# EXERCISE AIM:
The answer is to contain only the line containing "Dvl1 Bbs12 Gopc" and the lines after it through the last one, each reproduced exactly as it appears below.

# RECORDS SUPPLIED:
Pi4k2b Msln Nqo1 Il17rd Mak16 Pank1 Cul5 Fcf1 H1f0 Aqp4 Nop56 Vasp Chtop Ackr3 Lmbrd2 Rpn2 2510002D24Rik Nfkb1 Fsd1l Polr3a Slc10a2 Exosc3 Rmdn3 Rab33b Snx1
Rhobtb1 Zbtb44 Snx15 Map3k14 Cpn1 Laptm5 Nipsnap1 Nup58 Zbtb9 Thap1 Tfdp2 Casp6 Fbxl4 Rlim Reck Hadha Pdcd1lg2 Rev3l Sppl3 Taf4 Ube2q2 Mast4 Fbxl3 Wls Arid1a
Zswim4 Ascc3 Asb15 Slco2b1 Rchy1 Cnot11 Uqcrb Orc4 Tmem144 Dag1 Lcat Eea1 Elp3 Ccnh Hic2 Gls2 Sh3bp1 Ak2 Slc11a2 Impact Ccdc47 Pold3 Bptf Uqcrc2 Znhit2
Taf5l Igsf8 Sirt3 Stk39 Abcb9 Grsf1 Tufm Ylpm1 Ptgs1 Nop14 Natd1 Ehhadh Camk1d Wdr91 Rnf220 Atg14 Lrr1 Mef2a Hnrnpa0 Gtpbp4 Mogs Slc25a42 Ccp110 Focad Slc35h1
Spin1 Atosa Ttc9c Cspg5 Llgl2 Hhatl Trmo Poli Far1 Golga3 Fam222b Gnpat Milr1 Ccdc9 Zbtb42 Sh2d2a Brap Ipcef1 Unk Hnrnph1 N4bp2l2 Metap1 Cacnb2 Icos Lcp1
Mical3 S100a10 Nemp1 Chp1 Cdyl Ldlr Calu Tmem176a Acsl6 Mdfic Anapc5 Cpsf3 Vps37a Fn3krp Nbeal2 Sap130 Ublcp1 Slc25a12 Hsbp1 Smcr8 Vav3 Rictor Igbp1 Plekhm3 Mxd1
Hnrnph3 Sowahc Usp45 Uroc1 Bbx Selenos Dhcr24 Nol11 Laptm4b Zfp518a Top2a Wdr3 Nek7 Dennd2d Slfn2 Crem Tpst2 Zfp367 Atad2b Ccn4 Dnajb4 Tgfbr1 Dhfr Tmem59 Timm29
Hnf4a Lbh Pcca Tirap Cadm2 Senp2 Nrip1 Wdr26 Tapt1 Tsc1 Lrrcc1 Ndnf Fat4 Serpinb9 Ccdc6 Zcrb1 Stk11ip Arhgap45 Pigx Brix1 Epb41l4b Thsd7a C1rl D8Ertd738e Dnajc5
Slc35e2 Kif2a Stab2 Rc3h2 Rbm24 Slc30a4 Trim21 Ugp2 Trappc3 Kif21a Hsd17b2 Cln3 Anxa2 Plk2 Stxbp5 Fosl1 Atp6v1c1 Abhd12 Atp23 Rbm3 Cdv3 Slc33a1 Drc8 Ogfod3 Il17ra
Ciao2b Tpra1 Bfar Sort1 Gm20538 Ing3 Nppa Pprc1 Trak1 Elk4 Mtmr3 Pgap1 Mtdh Pola1 Ndufa2 Gmfb Cysltr1 Trdmt1 Trpc4ap Noc3l Galnt7 Mapkapk2 Cnksr2 Ccn1 Camk2n1
Kcnab1 Dgkh Ddr1 Sec23ip Gprin3 Hal Adgrf5 Clpb Eif4a2 Casp3 Cebpz Adtrp Retreg2 Abcc2 Fbxw11 Steap2 Hmgxb3 Yae1d1 Zfp958 Pbrm1 Tpbgl Rgmb Micall1 Fam107b Hmgcs1
Slc24a2 Napg Hspa5 Plpp6 Ndufa1 Rasgrp1 Itk Mars2 Lpcat3 Slc25a46 Sema6a Cdc50a Myo5a Epcam Qrich1 Cbx1 Bms1 Rgma Dnmt1 Tnfrsf19 Pdgfc Ydjc Llph Arap2 Idua
Traf4 Inpp1 Eprs1 Pigm Mrpl12 Acsl3 Carf Dnajc16 Irgq Aspscr1 Vps35 Smim10l3 Gpnmb Parp3 Ebag9 Slc2a13 Ptprb Mrpl1 Son Exoc5 Slc35a3 Casz1 Yme1l1 Coa5 Sirt7
Ska2 Gm49496 Spata6 Mief1 Ddx23 Lpin2 Pex2 Zfp407 Lipa Rras2 Kif4 Pik3r3 Dcaf12 Rlf Rtf1 Asap2 Ints6 Psmd7 Fignl1 Ccl3 Otc Cd74 Crip2 Zmiz1 Ago1
Ifi47 Ubash3b Trmt2b Knl1 Plin3 Gtf2b Mllt10 Uqcrc1 Flvcr1 Lnx2 Atp13a2 Csde1 Slco3a1 Ccdc126 R3hdm2 Mthfd1l Adam19 Gtf3c1 Msn Ptpn23 Snd1 Rgl3 Rab5if Gak Zfp346
Kif5c Phaf1 Fkrp Narf Fancf Slc2a2 Zfp282 Akap7 Dcps Cd24a Eif5a2 Specc1 Tubb5 Abcc4 Tm9sf2 Gosr1 Smad5 Cap2 Ampd3 Zfp414 Gstm4 Cenpi Cln8 Drg2 Helz
Dvl1 Bbs12 Gopc Phospho1 Hsd3b7 Pcdh10 Parva Gm7694 Septin11 Klf12 Eif4g3 Gata6 Ccr5 Camk2g Eif2ak4 Nt5c St8sia1 Mdm4 Aig1 Slfn5 Pdlim3 Pmepa1 Taf5 Cacna1c Dhx33
Tspan13 Aldh4a1 Top1 Fbxl14 9930012K11Rik Dmap1 Triap1 Filip1l Large1 Secisbp2l Pgm3 Tuba1b Luc7l2 Hint3 Ankrd49 Plekhm2 Ncor1 Fzd5 Capza2 Srp72 Gfpt1 Grcc10 Mterf3 Wnt9a Dcun1d1
Fmn1 Dgat2 Aldh3a2 Gxylt2 Chtf18 Naa40 Hivep2 Prdx4 Tuba4a Trim41 Arl14ep Tbc1d12 P2ry12 Slc18b1 Dsg2 Nfam1 Etv3 Kdelr2 Ttll7 Wwc2 Snapc3 Gata2 Birc6 Rap1b Msi2
Zfp26 Sfr1 Alb Sephs2 Mrpl17 Perp Trappc10 Atp2a2 Tomm6 Adss2 Ppp3cb Smad9 Ube2k Pip5k1b Ascl2 Dennd5b Ahnak Sh2b1 Map3k3 Exoc6 Pomp Apbb1 Cep68 Rela Galns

# RESPONSE TO THE EXERCISE:
Dvl1 Bbs12 Gopc Phospho1 Hsd3b7 Pcdh10 Parva Gm7694 Septin11 Klf12 Eif4g3 Gata6 Ccr5 Camk2g Eif2ak4 Nt5c St8sia1 Mdm4 Aig1 Slfn5 Pdlim3 Pmepa1 Taf5 Cacna1c Dhx33
Tspan13 Aldh4a1 Top1 Fbxl14 9930012K11Rik Dmap1 Triap1 Filip1l Large1 Secisbp2l Pgm3 Tuba1b Luc7l2 Hint3 Ankrd49 Plekhm2 Ncor1 Fzd5 Capza2 Srp72 Gfpt1 Grcc10 Mterf3 Wnt9a Dcun1d1
Fmn1 Dgat2 Aldh3a2 Gxylt2 Chtf18 Naa40 Hivep2 Prdx4 Tuba4a Trim41 Arl14ep Tbc1d12 P2ry12 Slc18b1 Dsg2 Nfam1 Etv3 Kdelr2 Ttll7 Wwc2 Snapc3 Gata2 Birc6 Rap1b Msi2
Zfp26 Sfr1 Alb Sephs2 Mrpl17 Perp Trappc10 Atp2a2 Tomm6 Adss2 Ppp3cb Smad9 Ube2k Pip5k1b Ascl2 Dennd5b Ahnak Sh2b1 Map3k3 Exoc6 Pomp Apbb1 Cep68 Rela Galns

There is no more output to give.